I’m starting to get depressed. 

#4: As soon as Haymitch told Johanna that Finnick hadn’t made it, she bolted to the hospital in 13. Johanna knew where the patients on morphling were. She had their room numbers, schedules, and names memorized. She ran into the room of an eighteen year old boy still recovering from the bombing of his district. Johanna knew she had to be quick, for Haymitch would come after her soon. She sat on the edge of the bed and lay her hand on the boy’s. “I’m just gonna borrow this for a minute.” she said to him. Johanna took the morphling tube from the boy and injected it into her arm. She leaned her head back in pleasure then looked at the boy and stroked his ash-stained cheek. “Thank you,” she whispered. “Johanna!” she heard. Haymitch ran into the room and marched over to Johanna, his boots making scuffling sounds on the floor. “That’s it, Jojo. No more morphling for you.” “No, Haymitch!” She swat at his hands as he tried to take the morphling from her. She screamed and kicked, falling onto the floor. Haymitch stood over her, a massive giant with a concerned look on his face. Johanna felt dizzy and hoped that the hallucinations would kick in and take her to her dream world. Haymitch yanked the morphling cord and the tube jumped from Johanna’s arm.
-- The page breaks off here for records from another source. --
Organism: Homo sapiens
Source: KEA3, ARCHS4.coexp library
Content: genes co-expressed with the kinase across public RNA-seq samples

Co-expressed genes (300):
SHC3, APLP1, DLGAP1, HAPLN2, TMOD2, FAM219A, AIFM3, PHYHIP, RASD2, CELSR2, MAP1A, IGSF8, SLC1A2, ANK2, RPH3A, DCLK2, TOM1L2, CHST1, CLSTN3, IQSEC2, ADAM22, WASF3, TEF, RBFOX3, SYP,
B4GALNT4, TMEM151B, KCNA2, MEGF8, BAALC, LYNX1, MTURN, SYNDIG1L, APC2, CAMKV, MGAT5B, SLC12A5, CNTNAP1, DNAJC6, TUBB4A, SLC8A2, LGI3, MAPK8IP2, GFAP, SNCB, NGEF, TAFA5, ADCY1, ADORA1, NCAM1,
CRTC1, DLGAP3, CDK5R2, ASPNAT, TRIL, RNF112, NACC2, GPR37L1, APBB1, NDRG4, FBXO2, PLXNB1, SPTAN1, CEND1, PAQR6, SNPH, PSD3, SPTBN2, CASKIN1, ETNPPL, SV2A, GPM6B, CPLX2, REEP2, ADCYAP1R1,
SEPTIN5, KCNQ2, ASTN1, ADAM11, CHL1, MAPK8IP3, PDXP, CHRM1, CACNG7, TPPP, SNTA1, PMP2, RAB3A, KCNJ10, RIMS4, SOWAHA, GDF1, PITPNM3, NYAP1, MLC1, LRTM2, ATP9A, DIRAS2, ADGRB2, PPFIA3,
CAMK2N1, ABAT, CLIP3, DAAM2, CAMK2B, HPCA, PRKCG, AGAP1, SRCIN1, GPR158, LRP4, SFXN5, FBXO41, DLG4, UNC13A, SEPTIN4, B4GAT1, LMTK1, ATP1A3, LMTK3, APBA1, RAPGEF4, NRGN, HIPK2, AHCYL1,
KBTBD11, SLC1A3, SLC25A18, CNTFR, NCDN, PALM, MT3, SYNGR1, CTNNA2, MOBP, SORT1, CORO2B, KIF3C, GAS7, CDK18, SULT4A1, RAPGEF5, SCRN1, KIF5A, FAM168A, STMN3, HRH3, SYT11, MAPK8IP1, ARHGEF9,
PTPN5, STXBP1, DNM1, FGF1, BRSK2, VAMP2, PPP2R2C, UNC5A, SLC4A3, SLC6A1, DDN, NCS1, OLFM2, NTSR2, PSD, PACSIN1, CADM2, MAPRE3, TUBG2, PLXNB3, PIANP, SYN1, IQSEC3, SPARCL1, IDS,
RUNDC3A, ATP1B2, SYN2, CTXN1, GABRG1, LGI4, CLU, OLFM1, KCNJ9, DNAJB2, ATP6V0E2, ATN1, TMEM59L, BRSK1, CAMK2A, FMNL2, KCNJ4, CLSTN1, KNDC1, PPP1R1B, TTBK1, MAPT, PLEKHB1, CA11, AQP4,
B3GAT1, DIRAS1, HPCAL4, PPFIA4, PDZD4, AGAP2, PSD2, HCN2, SLC25A23, NTRK2, ABCA2, MBP, ABR, RBFOX1, CPLX1, SEPTIN8, KIF1A, PNCK, SEPTIN3, GPRC5B, PNMA8B, LRRC4B, RANBP3L, GDI1, SMIM10L2A,
GRIK5, GABBR1, CTNND2, BSN, GNG7, SPTBN4, IL17D, DOCK3, FAM107A, SV2B, KCNT1, PRKAR1B, RIMS3, NFASC, RGMA, PDE1B, SCAMP5, DTNA, CADM3, GLUL, RAB6B, SCN4B, FAM163B, MAP3K10, KIF1B,
NAPB, THRA, NDRG2, PRRT2, STX1B, EPB41L1, ATP1A2, JPH4, GRIN2C, FBXL16, NRXN2, FAM131B, PKD1, LRIG1, SCN2B, CERS1, GNAO1, ACAP3, ARNT2, GRIN1, JPH3, GABRD, AK5, SLC17A7, CALM3,
ATP2B3, SLC6A17, CSPG5, FAIM2, ITM2C, PIP4K2B, ADCY5, MRAS, PCDHGC3, CADM4, ENHO, SLC22A17, COBL, ATP2B2, MTSS2, ADGRB1, TMEM151A, RAP1GAP, DKK3, ADGRL1, DUSP8, NSMF, SNAP91, ARHGEF4, PHF24

Kinase: MAPK4 (mitogen-activated protein kinase 4)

She yelped in pain and a hand flew to where the needle was. Haymitch carefully injected the morphling back into the boy and Johanna stared, scuttling backwards. Her back hit the wall and she folded in on herself, her body racking with sobs. Her best friend was dead. They had made promises. Johanna was going to live with Finnick and Annie back in Four. He said he wanted her to so he could teach her how to love the water again. He wanted to teach her how to swim. When Haymitch was done with the boy, he knelt beside Johanna. “Why do you do this to yourself, Jojo?” Johanna looked up at Haymitch. “Because it helps me,” she answered. “When I get hallucinations I’m in a world where my family is there and Finnick and we’re all right. It takes me back to the way it used to be. When it was just Finnick and me in the Capitol. The morphling gives him back to me. It gives me my best friend back. The one I made fun of and the one the made fun of me. I laughed with Finnick and cried with him. I’ve told him more about myself than I ever told my mother when she was alive! I’ve always needed Finnick. I still do.”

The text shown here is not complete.